■ **Problem to work on**
Copy each line of the listing below where the word "XLSX" turns up.

■ **Data records**
Genes (368): FKBP1A, HBEGF, UAP1, RB1, TMEM126B, DNAJB9, SLC29A1, SRSF2, SNW1, SLBP, ILRUN, MAPRE2, RAB3GAP1, VPS26A, RAB2A, RDX, ITPRID2, C11orf58, WBP1L, CDC42SE1, TBC1D20, SMARCD1, STX16, SHC1, EPHA2, PCNP, MORF4L2, STX12, TM4SF1, MSL1, PABPC1, TWF1, XXYLT1, CRK, BSDC1, CREB3, CSNK1A1, DBN1, CLIC4, MRPL14, RRM2B, ELOVL5, DDX17, MRPL51, BCAP29, CPSF6, GLUD2, DECR1, FAR1, PPP3R1, LUC7L3, HHIP, GLO1, TMOD3, NEU1, NPM1, SLC25A3, LGALS3, PPIB, EDIL3, PDCD10, MET, TIA1, NEK7, SNX3, COPB1, TPM4, NSUN2, CARD8, CPXM2, STOM, RPL24, S100A10, TFB2M, HP1BP3, CS, UBQLN1, MAPRE1, MKRN1, TAF1C, TPRG1L, TMEM115, YWHAG, LIX1L, ZKSCAN1, ST13, TERF2IP, PAXX, ARFGAP3, SEC62, CASP7, ARPC3, SERPINB8, SF3A2, EIF3A, ATP6V1F, CREBZF, FBRS, JPT2, KRT10, SNRPA, ATP6V1C1, ARF4, GLS, CDKN1B, MYO5A, ABCE1, RAC2, CSNK2A1, TMEM165, NIP7, ARGLU1, PTPN11, FRMD6, ING4, DDX3Y, TBC1D4, MTPN, RBM42, SARAF, SHOC2, ZRANB2, YTHDF2, ADGRL4, CAV1, PDP1, CDC27, ANXA5, GINM1, RAB10, PNMA1, ACTR3, SRPK1, HMGN1, SNTB2, TM2D2, CD46, RHOC, TRA2A, RSRP1, SPIN1, AP3S1, SMIM15, UBE2J1, SETD3, ARMCX1, UACA, FOXO1, RBM15B, ST6GAL1, PTP4A2, SH3BGRL, DNASE2, PPP3CA, MARCHF7, HNRNPC, MXD4, ARVCF, CBX3, TMEM33, SELENOS, TMEM87B, PCMTD1, SET, NAA50, NAGLU, DDX18, RSL1D1, KIF2A, HEXB, CCNG1, IGFBP2, FKBP2, EMCN, TMEM47, NFATC2IP, CCT2, TP53INP2, PRKCH, RPE, HNRNPU, TMEM123, ZFP91, GABARAPL2, EIF4G2, RAB12, ADCY6, HERPUD1, WTAP, SLC30A1, UFM1, SNAPC2, ABRACL, PTBP3, KHSRP, PRPF38B, TSPYL2, GBA2, CDH13, PAFAH1B2, PRPF3, BRD2, OSTC, TARDBP, DEGS1, CBFB, UBQLN4, METTL3, GOLT1B, MRPL32, MYL12A, STX3, DKK3, PHACTR2, WDR44, LTAP1, CUL1, MAP4, LRPPRC, CMPK1, SNRNP70, INTS13, TMEM14C, CDC42, TMEM59, PABPC3, UBE2D3, MBD6, MYO6, PTGES3, YBX1, MORF4L1, SELENOW, NCKAP1, DDX23, IPO5, EIF3J, CRTAP, RTN4, SCYL2, CTDSP2, TOX, RAB11A, GDF3, BNIP2, C5orf24, GOLGA7, BZW1, MIDN, ARL8B, CEP170B, IRF2BP2, RNF149, CERS2, ARMCX3, DGUOK, IL33R, GTF2E2, NDUFA2, DRAM1, F2RL2, RPS17, MRPL15, TM9SF3, YWHAZ, COTL1, SULT1E1, PDCD5, SH2B1, TBP, AKIRIN1, MSN, RNF146, SRRM2, SCARF1, LAMC2, DIAPH1, RANBP2, PRSS23, RABEP1, AMOTL2, AFF1, MMRN1, HPRT1, B4GALT5, CPE, CAMSAP2, POMP, FRMD8, METTL9, CAV2, TAF13, HLA-C, RCC2, CLU, STAU1, MRPL2, ROBO4, GNG12, CSRNP2, NOP14, CARD6, GNG11, BSG, GATD1, CTNNAL1, SUMO2, CTSD, MARCKS, FXR2, LYPLA1, CD55, TIE1, GRSF1, BTBD1, COL18A1, TOB2, SUMO1, NOP2, WASHC4, STRAP, UBN1, SERBP1, COX5A, RAB29, PTTG1IP, AVEN, GSK3A, PLK2, GRB10, EFR3A, UBE2E3, MAPK1, PRCP, RPS7, BCL2L1, COA6, PRKAR2A, BRK1, NBR1, CEBPG, TFPI, NDFIP1, SH3GLB1, ITM2B, SEMA6C, RPS25, RAB6A, WARS1, PTPRE, PHF23, STK38, NDUFA1, YTHDF3, KHDC4, NCBP2AS2, TAF7, ATP1B3, UBE2Q2, MCTP1, SLC35D2, SCAF1, SSB, CSDE1, RBM3, PLEKHB2, GSPT1, ASNS
Column: Table2.XLSX-WGCNA_Modules-Yellow
Caption: Click here for additional data file

Genes (1226): PDLIM7, LITAF, P4HA2, ELF4, COLGALT1, IGF2BP1, BOD1, PCGF3, EIF3G, PLOD2, LRIG3, CDYL2, WAC, FLNC, ITPR3, RAB15, GPR176, CXCL1, FTH1, TICAM1, UBXN1, PIH1D1, LMF2, GPI, PGAP6, HDGFL2, DDX21, DNM2, STING1, ATP6V1D, BRPF3, ROBO3, SOX17, CDC16, GAB2, UBALD2, ZNF581, CLK2, SRSF4, TLE2, ASAP1, MCM7, BCL3, NDRG4, RND3, SF3B2, TSC22D4, GTPBP2, RPL4, MICALL1, TIMP1, SLC7A1, SGK1, NECTIN2, AP2A2, ARPC4, MTMR12, CEP170, MAP4K5, ZMIZ1, HNRNPH3, BRD4, RNF114, FEM1B, ARSJ, ERG, BTBD19, RPS13, CLINT1, MOB3A, OTUD4, TES, RB1CC1, B2M, AGO2, MAPKAPK2, UBR5, TNFRSF25, TCEAL4, FOXP4, CDK17, NSFL1C, ARHGEF15, UBC, CDH24, ZYX, EIF4A2, GNB1, BNIP3L, NARF, U2AF2, EIF1B, NPEPPS, SAMD1, MYL6B, LENG8, DPYSL4, LTBP4, BLCAP, MYO1E, RNPS1, IFNGR2, SERTAD3, RNF25, BAZ1A, TMEM184B, DNAJC1, DUSP14, CCDC85B, HK1, RNF145, SERINC1, TNPO2, MRPS2, CXCL8, STUB1, PPP1R3B, SLC12A7, RAB5A, PLXNA3, EIF2A, ZFP36L2, TRIP6, MAT2B, CHMP1B, MAFG, CYP1A1, SLC35F2, PTGIS, ZC3H7B, TFE3, ATOSB, PHF10, VMP1, LAMA5, NDEL1, RC3H2, ZFAND3, SEC24B, AIMP1, RPS6KA4, PNPLA6, PTOV1, VPS28, DLST, RNF11, CDK10, NELFE, SRPK2, JMJD1C, NIBAN2, CAPN2, ATG4B, EIF5B, QKI, POFUT2, ANKZF1, STK38L, CPSF1, NCK2, RAB32, ARFGEF2, GGA3, GLRX3, CHD3, HSD17B14, EIF4B, STRN4, LMNA, TRIP12, SPHK1, TSSC4, GPSM1, PGAM1, OGFR, PCED1A, RIC8A, PDE8A, LRIG1, SDE2, MYADM, MAST4, ZPR1, PIP5K1C, RIT1, ACOT9, TRMT1, AGRN, FOSL1, TRABD, MTHFD1L, RND1, RASIP1, PMP22, SNAPC4, FLT1, FABP4, PRPF40A, TAPBP, NR1D2, TBC1D8, ACADVL, RAB7A, ETV6, DAZAP1, IL4R, HLA-E, RBM22, PPIL4, WASL, MAP2K3, WDFY1, OSER1, VDAC2, XPO6, UAP1L1, EXT1, WIPI2, MICA, GADD45A, SLC3A2, BTBD6, IL32, ZNF513, RHOB, PRRC2C, YARS1, NECAP2, MAP1LC3B, RAB13, ADAMTS18, SH3GL1, SMURF2, MCRIP1, DKK1, EMD, GPRC5A, FERMT2, STARD4, MEF2A, OPTN, PLEKHO1, ZNFX1, CLASRP, NAV2, SIRT1, FPGS, ACKR3, ECPAS, TAMALIN, RIPOR1, RBM5, UIMC1, STAG2, TCF25, ABCF1, PATL1, MTHFD2, RAB8B, KLHDC3, ADAMTS10, GABARAPL1, PTK2, POLG, MAPK11, SRSF11, KXD1, NFKBIB, MSL3, DAPK3, SGSM3, SS18, IER2, NOL4L, MEDAG, HMOX1, ITGAV, SAFB2, LMBR1L, MCL1, IER3, NELFCD, CDH5, PLXNA2, TOX4, SHMT2, HERC1, NRBF2, PTPRK, ZBTB4, DLGAP4, SNX9, CSNK1G2, GOLGA2, HLA-A, PMPCA, TBX18, MAP1LC3A, LATS2, JUND, AXL, PLAUR, HDAC3, ILF3, ZSWIM4, UCK2, AKAP17A, SMTN, PICALM, SMARCC1, CAB39, NOP53, RING1, H1-0, PNISR, TCIRG1, UBA2, ESAM, FST, DMPK, HOMER3, KMT2E, NUP62, BCAR1, NXF1, GIT1, PFKL, UXT, NFKB2, RRP1, KITLG, COPS2, NRCAM, CAPRIN2, PELI1, ADPRS, PPP4R2, GATAD2B, ATP13A3, NCBP3, PPP4R3A, ABCC1, UHRF2, ACBD3, HGS, PDGFA, LYL1, TGFBR2, MBNL2, RHEB, LOX, SOX4, PNRC1, LAMTOR5, PKN3, SLC16A3, PHC2, EIF1, COL5A2, LBH, IL6ST, VAPA, CCN1, RPS18, TNFRSF1A, RNF122, ADAMTS1, NAT9, GLA, CNPPD1, CDK16, RASSF1, YJU2B, HLA-B, RHOJ, PDCD6IP, CERK, ATN1, POLR2H, FHL2, BYSL, IRAK2, TNFAIP3, BCL10, SHKBP1, GRAMD1A, GARRE1, SERTAD1, FAM43A, GLOD4, BRD1, MARS1, TNFRSF10B, JAK1, IVNS1ABP, H1-10, ESM1, EHD4, HPCAL1, PDLIM5, DNMBP, ADSS2, PRKD2, DAXX, AFDN, CD99, CLIP1, FGFR1, MAP7D1, SP100, RASSF8, HIGD2A, GNL3, FGFR1OP2, DCUN1D5, UBE2R2, SAV1, GNL2, PITPNB, ATP5MJ, GTPBP4, S1PR1, TMEM65, ADRM1, UBE2O, PIEZO1, PLXNB2, BOK, TMEM259, CCNL2, CLCN7, ZBTB40, SUPT5H, TAX1BP1, BTG1, CHMP1A, HMGXB3, KMT5A, COPA, ACSL4, STX2, ABL2, CSNK1D, RASSF3, ZEB1, RPL14, POR, IGF2BP2, SLC39A14, LRRFIP2, GBE1, P4HA1, TOMM34, SERPINE2, ATP6V1B2, CFLAR, SMG5, RAB35, FCHSD2, STAT5B, RBCK1, ZNF207, CCDC86, SOX7, TGFB2, TRIR, KBTBD2, SUN1, SYMPK, HMGA1, ZFAND5, SMAD3, NOAZFP, ZBTB2, PXN, ANKRD1, SHANK3, VIM, SPNS2, RNF19B, PNPLA2, WDR26, SBDS, ZFP36L1, USP35, CDC37, GOLPH3, ADGRG1, MAPK6, PLEKHG2, ACIN1, LARS1, FCGRT, CDC42EP1, VEGFC, PPP1R13L, KIAA2013, HHEX, TCF12, EIF2S2, LDHA, TSR3, TMBIM1, MSANTD3, MTMR6, NFIL3, DEDD, VPS51, TBC1D9, DDAH1, DPP7, CCL2, DDIT3, PLEKHG5, RAC1, PSME2, ZSWIM8, KDM2A, SARS1, ADAM15, SAT2, SF3B1, DDX50, MAF1, RNF41, ZNF618, ARL16, CHTOP, PTMS, SBF1, TMEM63B, PMEPA1, CARD19, PPP1R18, NPDC1, DDAH2, PLK3, EOLA2, RAB11FIP3, SIRAL2, TOR4A, FYTTD1, PVR, RFTN1, TINF2, HIVEP1, FOXC2, SERPINE1, FOXP1, TARS1, MAD2L1BP, GTPBP6, BMPR2, PTPRB, APH1A, CSF2RB, PEAR1, MEAF6, RALA, MEX3D, SOCS3, ANTXR2, DYNC1I2, FNDC3B, SFXN3, VGLL4, SACS, CDK9, ITSN2, SLC17A9, CCSER2, SIGIRR, AKAP12, GNG5, CSNK2A2, RPL12, NFKBIE, DENND3, CMTM3, LONP1, CXCL3, COL6A2, EPB41L3, TMUB1, ZDHHC8, ZNF358, FBXW5, INSIG1, CIC, SQSTM1, ARHGAP17, USP12, DELE1, SEC14L1, GLUL, SLC25A39, EIF3M, OXSR1, TANC1, MYO1D, ITGA5, CIZ1, TNPO1, TGFB1I1, RTCA, IST1, SDC4, GRINA, TIAL1, MAP3K11, PPP1R14B, EEF1A2, MBNL1, CCAR2, SLC6A8, ZNF282, LTBP3, TBCA, ATP6V0B, RELB, YAP1, PHF1, ICAM1, ASXL1, HIF1A, BAG6, GPBP1L1, EIF2S3, ANKRD10, YES1, PTMA, SSU72, LXN, ACVR1B, RUSC2, HDAC7, NOCT, CEACAM19, TP53BP2, TCF3, RRAS2, NET1, CSK, HDGFL3, MED10, EZH2, CDC42EP5, ABI1, CENPT, GPR4, SLC4A2, NFATC4, BAZ2A, TYK2, EMP1, POGZ, ANKRD50, BRI3, CD2AP, SYNJ2, PRCC, EGR1, UBE2Z, PEA15, PUM2, MGAT4B, PELP1, RAPGEF2, GAS6, FRMD4B, CYSTM1, SPRY2, TIPE3, NFKBIZ, MCAM, SLC39A13, HSF1, KIF1C, BCAR3, MTMR2, PLPP4, PPP1CB, RAPGEF1, PDLIM4, PCBP1, IRF6, SBNO2, BASP1, GOLGA4, YBX3, CRTC2, PLEC, DOCK6, ATXN2L, EHD1, VASP, WIZ, GJA1, RSPO3, RALY, TGFB1, WBP2, CHIC2, STX1A, RELL1, SAP30, SPOCD1, RAD23A, CTTNBP2NL, TRIO, SURF6, SLC25A32, CD59, NFKB1, SAT1, EFHD2, PAIP2, TANK, SIPA1, REST, PLCG1, TCEAL9, BMP6, PKIG, TMEM69, MAP4K4, FAM50A, GOLGA8A, WASF1, RAD23B, DVL3, STK25, MRC2, TAB2, BCL7B, FXR1, PLEKHM2, RANGAP1, DLC1, BTN2A1, DOCK4, SCYL1, PDHA1, PPP1R12C, CNN3, CTTN, CAMK2N1, OGT, PODXL, NRBP1, CNRIP1, LZTS2, ARPC2, TNIP1, PLOD3, SAMD8, SLC7A2, UBAP1, ARHGAP23, CDK7, ARHGAP24, FAM120A, PHLDB1, CALCOCO1, CARD11, TAF1D, CDKN1A, SLC71A1, PABPC4, EVA1B, CMTM8, DRAP1, DCBLD1, FBLIM1, CAMLG, COX7A2L, PPP2R5B, RNF126, RNF10, NRG1, DLG4, WWC2, GNAS, INPPL1, PKN1, MARK4, REPIN1, SPAG9, WDR75, GLUD1, GDI1, BTF3, UBTD1, PGM2L1, SETD5, CMTM7, SAMD4A, LSM14A, SH2B3, CLIC1, CCDC9, PUM1, TENT4A, DYRK1B, CDC34, NR1H2, KDM5C, MAP2K2, CSNK1E, FAM193B, TXNRD1, ATP6V1G1, HPS1, PLSCR4, NFATC1, MED12, ELOA, CTIF, MYO1C, RP2, GUK1, ULK1, AFAP1, IL6, NCS1, GNG5B, YRDC, ATF4, SAP30BP, PXDC1, MAP2K1, CASP3, RPL13, RAI14, DCBLD2, SLK, ITCH, PALLD, FAAP100, SEC24A, CD9, BMP2, NUMB, RNF4, LYPD1, MICAL2, ATP2B1, FSTL3, MYOF, WWTR1, CCNL1, C2CD4B, RSPRY1, SIVA1, WDR43, ENTR1, UBE2J2, MPG, PPP1R15B, UBE2B, KLF10, VEGFB, GRIPAP1, PRPSAP1, MACO1, YEATS2, HRAS, ABL1, ETS1, DHRS3, RGL2, SYNPO, HIPK1, AKT3, DHX40, INF2, UBXN6, KAT2A, LAMA4, AKAP8, CSGALNACT2, SWAP70, ZBTB17, KIAA1191, AFF4, NAP1L1, INPP5K, MLXIP, LOXL2, ANKLE2, ALDOA, FBXW11, GARS1, TMEM132A, BUD23, RIPK2, FNBP1, VEZF1, PPP4R1, BFAR, BPGM, MAGI1, PDS5A, MTA1, CAST, ITGA2, NTAN1, ELL2, FHL3, DDX56, HNRNPH1, LTBR, HES4, SPEN, R3HDM4, FAM219A, DDX41, PAFAH1B1, TNFSF15, SPATS2, XPNPEP1, TXNDC5, LUC7L, CCNI, MYBBP1A, ANKRD28, MAFK, RIOK3, USP7, CCDC50, BTG3, GNL1, ARF6, SIN3B, BIRC2, MICAL1, ERO1A, PGF, SNN, CTNNA1, MARCHF5, RAB18, UBE2E1, RAP1A, RNF5, KLF2, SPIRE1, EIF3B, ADAM17, WSB2, KLHL24, MACF1, CLDND1, VDAC1, AMPD2, PSME4, GNA13, BCL6B, AP5Z1, CWC25, MAPK1IP1L, ARRDC2, NLGN2, ZNF598, MAP1S, CALD1, CD81, RAF1, OGA, CLK1, KPNA4, PGK1, SNX4, C1orf122, TFPI2, FAM107B, USP10, MMS19, TRIM37, LHFPL2, BBC3, NLRP1, PGM2, DDX39B, CD63, LIMK2, H3-3B, C20orf96, TRAK1, USP25, JAG1, NADK, MEF2D, STC2, PRNP, RHBDF1, MTSS1, UTP4, INTS11, NEDD9, LYPLA2, SLC6A6, TNIP2, PDGFB, PWP1, PTP4A1, TRIP10, MED15, AKIRIN2, ABR, ARF1, POLR1D, IPO7, CELF1, SASH1, SDCBP, ZFR, PLS3, LIMS1, PES1, PABPN1, STAT3, SLC7A11, SAMD4B, EGFL7, PTX3, PPP2R2A, YY1, HMGN3, SELENOO, AUP1, RPL15, PCBP2, FADS3, SPSB1, LRRFIP1, DSTN, CPOX, SEPTIN11, PDLIM1, BCR, FEZ2, TSPAN3, WWC3, UBALD1, PRR14, COQ10B, PRKCD, ARL8A, RPF1, USF2, PLA2G4A, CASC3, NCOA7, KANK1, SYF2, HDGF, IFNGR1, STAT6, ARHGAP31, RNF44, CTXN1, MYC, MGP, ARAP3, CUL4A, RBM39, KDM6B, PLCB3, PHLDA2, DENND11, ACAP3, MAPK12, WAPL, SSH1, LDB2, CARS1, NCOR2, WDR45B, ZMIZ2, PPFIBP1, SH3GLB2, ARLN, SNAI1, EGLN1, CCAR1, RBM25, RPS2, GRPEL1, GID8, SSBP4, MYO9B, FNDC3A, PPP2CB, PGGHG, ENO1, NPIPA9, BCKDK, MOB2, YPEL5, ANO6, ANP32B, RGS3, MMP10, PALM, INHBA, NR3C1, WDR13, FNBP4, HIPK3, JOSD1, DUSP3, RNF7, SS18L1, TNFAIP2, EIF3E, DVL1, TCF4, CLUH, NEK6, B4GALT1, LACTB, CDV3, RSL24D1, CNOT12, TPT1, SEMA6B, NSMF, MUS81, GATAD2A, MAPK8IP3, SNAPC1, MAX, NHERF2, ZMYND11, YPEL3, ZC3H11A, C11orf68, SGSM2, PRRC2A, ALKBH5, TRIM47, MYCT1, MYO10, ST3GAL6, CDC42EP2, SMS, METRNL, IMPDH1, ELF1, SLC25A6, CORO1C, RASA1, TNFAIP1, MIDEAS, CREB3L2, HILPDA, POLDIP3, SELE, PACS1, MEX3A, RPS20, PNP, HNRNPL, ETS2, PRPF39, CHMP4B, GNB2, RASA3, PRXL2B, FHOD1, KIF13A, RIN2, UBE2G2, CTNNB1, EEF2, RANBP9, ATF5, TNFRSF12A, GMIP, TCERG1, SLC2A6, CHD2, STARD3NL, TRAF4, TPR, DYNC1LI2, STX4, ZDHHC7, ARFGAP1, DENND5A, TMEM120A, PHRF1, DENND4B, WBP4, IRF2BPL, PKIA, PLPP3, AP3D1, VCAM1, TMEM44, PTGS1, RELA, OTUD5, TACSTD2, TTC9C, ARHGAP21, PUS7, RIMKLB, ARHGEF2, DEF8, KDM5B, CPNE1, PDXDC1, GDF15, PPRC1, UBR4, TNKS2, LRRC42, NXT1, SF1, MRGBP, PSAP, NDRG1, DCAF5, CGGBP1
Column: Table4.XLSX-Venn_Diagram_1-Torquoise_not_in_DEG
Caption: Click here for additional data file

■ **Written answer**
Column: Table2.XLSX-WGCNA_Modules-Yellow
Column: Table4.XLSX-Venn_Diagram_1-Torquoise_not_in_DEG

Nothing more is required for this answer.